:: Work task ::
Exactly as written, output each record given below.

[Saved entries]
/---
A KEGG organism pathway
Organism: Mauremys reevesii (Reeves's turtle) (Eukaryotes > Animals > Reptiles > Testudines)

Genes:
- DHFR (120408331): dihydrofolate reductase [K00287; EC 1.5.1.3]
- MTHFD1 (120403518): C-1-tetrahydrofolate synthase, cytoplasmic isoform X1 [K00288; EC 1.5.1.5, 3.5.4.9, 6.3.4.3]
- LOC120408209 (120408209): betaine--homocysteine S-methyltransferase 1 isoform X1 [K00544; EC 2.1.1.5]
- MTR (120401372): 5-methyltetrahydrofolate--homocysteine methyltransferase [K00548; EC 2.1.1.13]
- TYMS (120397832): thymidylate synthase [K00560; EC 2.1.1.45]
- SHMT1 (120373260): serine hydroxymethyltransferase, cytosolic isoform X1 [K00600; EC 2.1.2.1]
- SHMT2 (120390807): serine hydroxymethyltransferase, mitochondrial [K00600; EC 2.1.2.1]
- FPGS (120386706): folylpolyglutamate synthase [K01930; EC 6.3.2.17]
- MTHFS (120374066): 5-formyltetrahydrofolate cyclo-ligase [K01934; EC 6.3.3.2]
- 120384775: solute carrier organic anion transporter family member 1B3-like isoform X1 [K05043]
- ABCC1 (120373402): LOW QUALITY PROTEIN: multidrug resistance-associated protein 1 [K05665; EC 7.6.2.3]
- ABCC2 (120409064): canalicular multispecific organic anion transporter 1 isoform X1 [K05666]
- ABCC3 (120383274): ATP-binding cassette sub-family C member 3 isoform X1 [K05667]
- ABCC5 (120371474): multidrug resistance-associated protein 5 isoform X1 [K05668]
- ABCC4 (120395186): multidrug resistance-associated protein 4 isoform X1 [K05673]
- 120368930: broad substrate specificity ATP-binding cassette transporter ABCG2-like [K05681]
- 120405799: broad substrate specificity ATP-binding cassette transporter ABCG2-like isoform X1 [K05681]
- 120405800: broad substrate specificity ATP-binding cassette transporter ABCG2-like isoform X1 [K05681]
- 120409496: broad substrate specificity ATP-binding cassette transporter ABCG2-like [K05681]
- 120368835: solute carrier family 22 member 6-B-like [K08203]
- 120368988: solute carrier family 22 member 6-A-like [K08203]
- 120369057: uncharacterized protein LOC120369057 [K08203]
- 120369667: riboflavin-binding protein-like [K13649]
- FOLR3 (120371691): folate receptor gamma [K13649]
- 120372186: folate receptor alpha-like [K13649]
- RTBDN (120391236): retbindin [K13649]
- 120395997: folate receptor gamma-like isoform X1 [K13649]
- SLCO2B1 (120390409): solute carrier organic anion transporter family member 2B1 isoform X1 [K14352]
- FOLH1B (120389099): glutamate carboxypeptidase II (folate hydrolase 1) [K14592; EC 3.4.17.21]
- SLC19A1 (120374959): reduced folate transporter [K14609]
- SLC46A1 (120387434): LOW QUALITY PROTEIN: proton-coupled folate transporter [K14613]
- MTHFR (120387999): methylenetetrahydrofolate reductase (NADPH) [K25004; EC 1.5.1.53]

Name of this pathway: Folate transport and metabolism - Mauremys reevesii (Reeves's turtle)
KEGG pathway mrv04981
Class: Organismal Systems > Digestive system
\---
:: Completed task ::
A KEGG organism pathway
Organism: Mauremys reevesii (Reeves's turtle) (Eukaryotes > Animals > Reptiles > Testudines)

Genes:
- DHFR (120408331): dihydrofolate reductase [K00287; EC 1.5.1.3]
- MTHFD1 (120403518): C-1-tetrahydrofolate synthase, cytoplasmic isoform X1 [K00288; EC 1.5.1.5, 3.5.4.9, 6.3.4.3]
- LOC120408209 (120408209): betaine--homocysteine S-methyltransferase 1 isoform X1 [K00544; EC 2.1.1.5]
- MTR (120401372): 5-methyltetrahydrofolate--homocysteine methyltransferase [K00548; EC 2.1.1.13]
- TYMS (120397832): thymidylate synthase [K00560; EC 2.1.1.45]
- SHMT1 (120373260): serine hydroxymethyltransferase, cytosolic isoform X1 [K00600; EC 2.1.2.1]
- SHMT2 (120390807): serine hydroxymethyltransferase, mitochondrial [K00600; EC 2.1.2.1]
- FPGS (120386706): folylpolyglutamate synthase [K01930; EC 6.3.2.17]
- MTHFS (120374066): 5-formyltetrahydrofolate cyclo-ligase [K01934; EC 6.3.3.2]
- 120384775: solute carrier organic anion transporter family member 1B3-like isoform X1 [K05043]
- ABCC1 (120373402): LOW QUALITY PROTEIN: multidrug resistance-associated protein 1 [K05665; EC 7.6.2.3]
- ABCC2 (120409064): canalicular multispecific organic anion transporter 1 isoform X1 [K05666]
- ABCC3 (120383274): ATP-binding cassette sub-family C member 3 isoform X1 [K05667]
- ABCC5 (120371474): multidrug resistance-associated protein 5 isoform X1 [K05668]
- ABCC4 (120395186): multidrug resistance-associated protein 4 isoform X1 [K05673]
- 120368930: broad substrate specificity ATP-binding cassette transporter ABCG2-like [K05681]
- 120405799: broad substrate specificity ATP-binding cassette transporter ABCG2-like isoform X1 [K05681]
- 120405800: broad substrate specificity ATP-binding cassette transporter ABCG2-like isoform X1 [K05681]
- 120409496: broad substrate specificity ATP-binding cassette transporter ABCG2-like [K05681]
- 120368835: solute carrier family 22 member 6-B-like [K08203]
- 120368988: solute carrier family 22 member 6-A-like [K08203]
- 120369057: uncharacterized protein LOC120369057 [K08203]
- 120369667: riboflavin-binding protein-like [K13649]
- FOLR3 (120371691): folate receptor gamma [K13649]
- 120372186: folate receptor alpha-like [K13649]
- RTBDN (120391236): retbindin [K13649]
- 120395997: folate receptor gamma-like isoform X1 [K13649]
- SLCO2B1 (120390409): solute carrier organic anion transporter family member 2B1 isoform X1 [K14352]
- FOLH1B (120389099): glutamate carboxypeptidase II (folate hydrolase 1) [K14592; EC 3.4.17.21]
- SLC19A1 (120374959): reduced folate transporter [K14609]
- SLC46A1 (120387434): LOW QUALITY PROTEIN: proton-coupled folate transporter [K14613]
- MTHFR (120387999): methylenetetrahydrofolate reductase (NADPH) [K25004; EC 1.5.1.53]

Name of this pathway: Folate transport and metabolism - Mauremys reevesii (Reeves's turtle)
KEGG pathway mrv04981
Class: Organismal Systems > Digestive system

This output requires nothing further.